[Records from a data source]

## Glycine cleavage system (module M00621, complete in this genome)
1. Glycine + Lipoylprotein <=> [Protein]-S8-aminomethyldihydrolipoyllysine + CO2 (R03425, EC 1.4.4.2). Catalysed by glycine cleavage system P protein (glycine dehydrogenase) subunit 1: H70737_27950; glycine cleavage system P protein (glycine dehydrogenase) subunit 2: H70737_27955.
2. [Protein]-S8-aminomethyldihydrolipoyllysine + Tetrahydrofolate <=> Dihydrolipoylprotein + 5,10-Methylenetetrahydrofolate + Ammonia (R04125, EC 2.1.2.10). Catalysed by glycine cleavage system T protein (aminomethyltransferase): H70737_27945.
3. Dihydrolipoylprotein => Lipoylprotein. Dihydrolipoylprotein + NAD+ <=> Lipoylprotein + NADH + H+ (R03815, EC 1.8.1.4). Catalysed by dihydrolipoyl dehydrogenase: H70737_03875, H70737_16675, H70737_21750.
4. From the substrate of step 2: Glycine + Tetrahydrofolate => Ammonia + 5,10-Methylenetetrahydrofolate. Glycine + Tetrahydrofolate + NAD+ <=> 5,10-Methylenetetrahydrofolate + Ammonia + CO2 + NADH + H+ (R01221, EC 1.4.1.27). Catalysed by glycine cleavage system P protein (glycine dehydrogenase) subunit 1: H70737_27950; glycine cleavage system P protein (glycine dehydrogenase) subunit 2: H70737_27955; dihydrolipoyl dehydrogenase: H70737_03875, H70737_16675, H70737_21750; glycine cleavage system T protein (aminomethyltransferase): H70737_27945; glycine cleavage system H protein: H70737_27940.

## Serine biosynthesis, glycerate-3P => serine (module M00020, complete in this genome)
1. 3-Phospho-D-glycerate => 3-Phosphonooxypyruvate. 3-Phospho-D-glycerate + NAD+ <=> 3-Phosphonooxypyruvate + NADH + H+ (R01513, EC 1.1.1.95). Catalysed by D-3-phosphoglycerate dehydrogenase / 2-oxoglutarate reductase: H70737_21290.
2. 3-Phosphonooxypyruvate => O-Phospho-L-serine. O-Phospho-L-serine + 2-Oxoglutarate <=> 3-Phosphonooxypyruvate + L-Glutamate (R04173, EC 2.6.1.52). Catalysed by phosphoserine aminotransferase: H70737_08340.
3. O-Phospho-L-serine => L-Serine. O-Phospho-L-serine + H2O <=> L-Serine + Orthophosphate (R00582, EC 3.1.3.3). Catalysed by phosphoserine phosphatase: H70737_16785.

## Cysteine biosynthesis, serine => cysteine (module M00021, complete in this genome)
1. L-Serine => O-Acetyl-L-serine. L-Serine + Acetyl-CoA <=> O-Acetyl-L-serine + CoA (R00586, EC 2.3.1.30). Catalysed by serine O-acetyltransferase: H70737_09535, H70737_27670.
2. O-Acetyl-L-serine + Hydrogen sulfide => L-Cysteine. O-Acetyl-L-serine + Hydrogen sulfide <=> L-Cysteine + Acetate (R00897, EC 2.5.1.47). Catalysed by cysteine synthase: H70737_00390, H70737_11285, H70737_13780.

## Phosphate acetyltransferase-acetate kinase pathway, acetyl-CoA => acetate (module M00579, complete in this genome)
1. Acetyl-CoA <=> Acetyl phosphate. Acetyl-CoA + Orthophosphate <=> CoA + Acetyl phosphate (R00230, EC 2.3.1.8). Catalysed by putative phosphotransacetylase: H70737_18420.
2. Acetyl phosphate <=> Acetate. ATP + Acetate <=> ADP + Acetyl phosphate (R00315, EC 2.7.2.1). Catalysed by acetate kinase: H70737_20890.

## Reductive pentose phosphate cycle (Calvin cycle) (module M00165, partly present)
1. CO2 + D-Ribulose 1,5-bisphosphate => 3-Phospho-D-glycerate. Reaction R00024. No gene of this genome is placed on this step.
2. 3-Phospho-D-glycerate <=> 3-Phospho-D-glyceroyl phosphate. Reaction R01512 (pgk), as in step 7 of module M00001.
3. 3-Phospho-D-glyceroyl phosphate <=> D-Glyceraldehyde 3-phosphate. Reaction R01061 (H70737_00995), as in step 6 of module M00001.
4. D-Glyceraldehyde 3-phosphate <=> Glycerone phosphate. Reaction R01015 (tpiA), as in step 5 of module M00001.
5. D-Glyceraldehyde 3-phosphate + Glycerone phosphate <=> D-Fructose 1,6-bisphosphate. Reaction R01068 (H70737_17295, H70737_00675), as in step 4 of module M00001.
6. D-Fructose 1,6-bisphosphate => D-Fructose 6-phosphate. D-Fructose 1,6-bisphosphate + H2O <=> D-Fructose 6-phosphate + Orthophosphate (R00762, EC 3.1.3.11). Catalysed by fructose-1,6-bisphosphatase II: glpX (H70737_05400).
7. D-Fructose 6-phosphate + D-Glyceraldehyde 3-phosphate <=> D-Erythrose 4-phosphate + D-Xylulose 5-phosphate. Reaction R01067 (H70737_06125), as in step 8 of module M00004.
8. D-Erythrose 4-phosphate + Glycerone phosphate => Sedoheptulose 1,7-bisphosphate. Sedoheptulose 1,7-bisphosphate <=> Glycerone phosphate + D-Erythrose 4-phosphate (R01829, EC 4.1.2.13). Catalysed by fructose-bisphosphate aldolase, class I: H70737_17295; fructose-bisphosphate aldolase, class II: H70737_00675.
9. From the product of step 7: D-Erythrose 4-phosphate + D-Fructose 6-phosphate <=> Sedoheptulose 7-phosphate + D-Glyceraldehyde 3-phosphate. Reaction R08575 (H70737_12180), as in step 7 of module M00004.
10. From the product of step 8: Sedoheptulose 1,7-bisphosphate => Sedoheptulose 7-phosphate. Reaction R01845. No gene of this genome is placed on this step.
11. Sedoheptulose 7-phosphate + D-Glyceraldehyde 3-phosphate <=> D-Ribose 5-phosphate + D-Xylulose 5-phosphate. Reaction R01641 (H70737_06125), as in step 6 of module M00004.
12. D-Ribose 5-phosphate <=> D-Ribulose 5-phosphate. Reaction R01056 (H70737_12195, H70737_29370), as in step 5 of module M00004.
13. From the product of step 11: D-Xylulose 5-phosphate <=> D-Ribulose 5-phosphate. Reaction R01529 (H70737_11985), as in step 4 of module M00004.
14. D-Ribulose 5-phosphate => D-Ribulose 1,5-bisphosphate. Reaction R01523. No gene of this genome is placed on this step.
---
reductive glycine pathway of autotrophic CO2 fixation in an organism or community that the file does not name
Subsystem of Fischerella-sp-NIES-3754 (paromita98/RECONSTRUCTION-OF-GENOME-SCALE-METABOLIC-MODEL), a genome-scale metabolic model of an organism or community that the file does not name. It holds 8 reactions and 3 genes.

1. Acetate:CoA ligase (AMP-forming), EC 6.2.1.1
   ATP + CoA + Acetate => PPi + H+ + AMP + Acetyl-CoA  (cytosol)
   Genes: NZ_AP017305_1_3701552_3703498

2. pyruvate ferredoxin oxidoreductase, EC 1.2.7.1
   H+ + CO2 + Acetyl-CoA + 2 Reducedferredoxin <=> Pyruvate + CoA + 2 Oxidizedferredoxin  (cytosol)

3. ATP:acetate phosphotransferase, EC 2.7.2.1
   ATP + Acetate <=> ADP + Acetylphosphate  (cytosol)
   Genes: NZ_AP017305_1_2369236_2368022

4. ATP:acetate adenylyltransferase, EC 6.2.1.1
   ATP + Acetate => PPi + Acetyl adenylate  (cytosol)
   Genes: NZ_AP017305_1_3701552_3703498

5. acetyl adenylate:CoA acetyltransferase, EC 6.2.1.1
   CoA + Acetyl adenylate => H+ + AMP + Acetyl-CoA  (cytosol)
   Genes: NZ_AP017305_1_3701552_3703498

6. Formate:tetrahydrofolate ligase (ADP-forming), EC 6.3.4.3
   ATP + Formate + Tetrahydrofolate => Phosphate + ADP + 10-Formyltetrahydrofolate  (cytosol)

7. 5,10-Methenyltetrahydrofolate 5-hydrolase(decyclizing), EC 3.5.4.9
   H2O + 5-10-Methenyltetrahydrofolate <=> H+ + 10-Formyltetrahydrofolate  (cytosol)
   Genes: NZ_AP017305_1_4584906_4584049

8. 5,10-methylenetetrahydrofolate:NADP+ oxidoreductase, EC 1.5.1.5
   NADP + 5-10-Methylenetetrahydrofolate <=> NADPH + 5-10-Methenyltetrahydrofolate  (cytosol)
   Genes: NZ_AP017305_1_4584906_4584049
--
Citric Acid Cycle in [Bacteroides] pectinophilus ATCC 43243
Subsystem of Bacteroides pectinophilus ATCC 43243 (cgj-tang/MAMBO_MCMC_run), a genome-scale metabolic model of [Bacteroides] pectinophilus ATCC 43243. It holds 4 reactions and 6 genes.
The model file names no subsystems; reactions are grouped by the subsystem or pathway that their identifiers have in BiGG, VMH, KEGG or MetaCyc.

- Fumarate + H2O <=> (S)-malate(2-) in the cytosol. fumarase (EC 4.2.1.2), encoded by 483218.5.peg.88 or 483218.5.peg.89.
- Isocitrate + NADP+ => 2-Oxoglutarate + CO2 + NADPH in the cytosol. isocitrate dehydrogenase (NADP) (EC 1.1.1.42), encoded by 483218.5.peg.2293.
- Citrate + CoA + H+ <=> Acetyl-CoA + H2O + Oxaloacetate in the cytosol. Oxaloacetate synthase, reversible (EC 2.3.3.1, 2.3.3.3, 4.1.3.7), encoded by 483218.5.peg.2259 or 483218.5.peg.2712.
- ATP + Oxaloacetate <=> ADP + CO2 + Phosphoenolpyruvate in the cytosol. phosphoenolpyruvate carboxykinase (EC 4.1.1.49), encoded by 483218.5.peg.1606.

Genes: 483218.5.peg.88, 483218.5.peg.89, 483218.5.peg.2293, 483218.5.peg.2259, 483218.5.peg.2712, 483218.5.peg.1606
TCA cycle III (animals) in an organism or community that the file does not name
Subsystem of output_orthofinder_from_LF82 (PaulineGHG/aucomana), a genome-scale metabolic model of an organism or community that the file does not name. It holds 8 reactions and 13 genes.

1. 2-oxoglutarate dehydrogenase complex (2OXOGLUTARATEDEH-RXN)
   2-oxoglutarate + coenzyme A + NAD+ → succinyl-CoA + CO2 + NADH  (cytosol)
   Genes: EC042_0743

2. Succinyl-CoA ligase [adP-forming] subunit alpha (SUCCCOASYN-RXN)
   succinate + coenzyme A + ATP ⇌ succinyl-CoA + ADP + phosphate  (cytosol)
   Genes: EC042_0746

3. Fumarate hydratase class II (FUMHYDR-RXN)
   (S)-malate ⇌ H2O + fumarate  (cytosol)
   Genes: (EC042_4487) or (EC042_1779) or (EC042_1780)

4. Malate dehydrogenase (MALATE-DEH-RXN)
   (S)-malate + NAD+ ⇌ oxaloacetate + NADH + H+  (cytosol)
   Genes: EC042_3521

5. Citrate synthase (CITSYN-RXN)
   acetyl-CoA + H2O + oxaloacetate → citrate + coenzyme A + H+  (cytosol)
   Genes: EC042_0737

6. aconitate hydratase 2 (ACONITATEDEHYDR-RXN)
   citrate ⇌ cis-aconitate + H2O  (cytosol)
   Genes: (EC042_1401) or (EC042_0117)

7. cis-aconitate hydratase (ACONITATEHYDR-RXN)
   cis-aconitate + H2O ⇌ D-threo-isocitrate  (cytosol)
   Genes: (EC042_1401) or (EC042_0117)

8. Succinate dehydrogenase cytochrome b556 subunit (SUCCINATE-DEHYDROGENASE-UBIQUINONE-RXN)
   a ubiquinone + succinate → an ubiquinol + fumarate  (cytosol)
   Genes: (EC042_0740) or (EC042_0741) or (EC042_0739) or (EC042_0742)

▶ Exercise description: The required answer is the exact run of lines above starting at the line with "7. cis-aconitate hydratase" and ending at the line with "a ubiquinone +", with both ends present.

▶ Final answer:
7. cis-aconitate hydratase (ACONITATEHYDR-RXN)
   cis-aconitate + H2O ⇌ D-threo-isocitrate  (cytosol)
   Genes: (EC042_1401) or (EC042_0117)

8. Succinate dehydrogenase cytochrome b556 subunit (SUCCINATE-DEHYDROGENASE-UBIQUINONE-RXN)
   a ubiquinone + succinate → an ubiquinol + fumarate  (cytosol)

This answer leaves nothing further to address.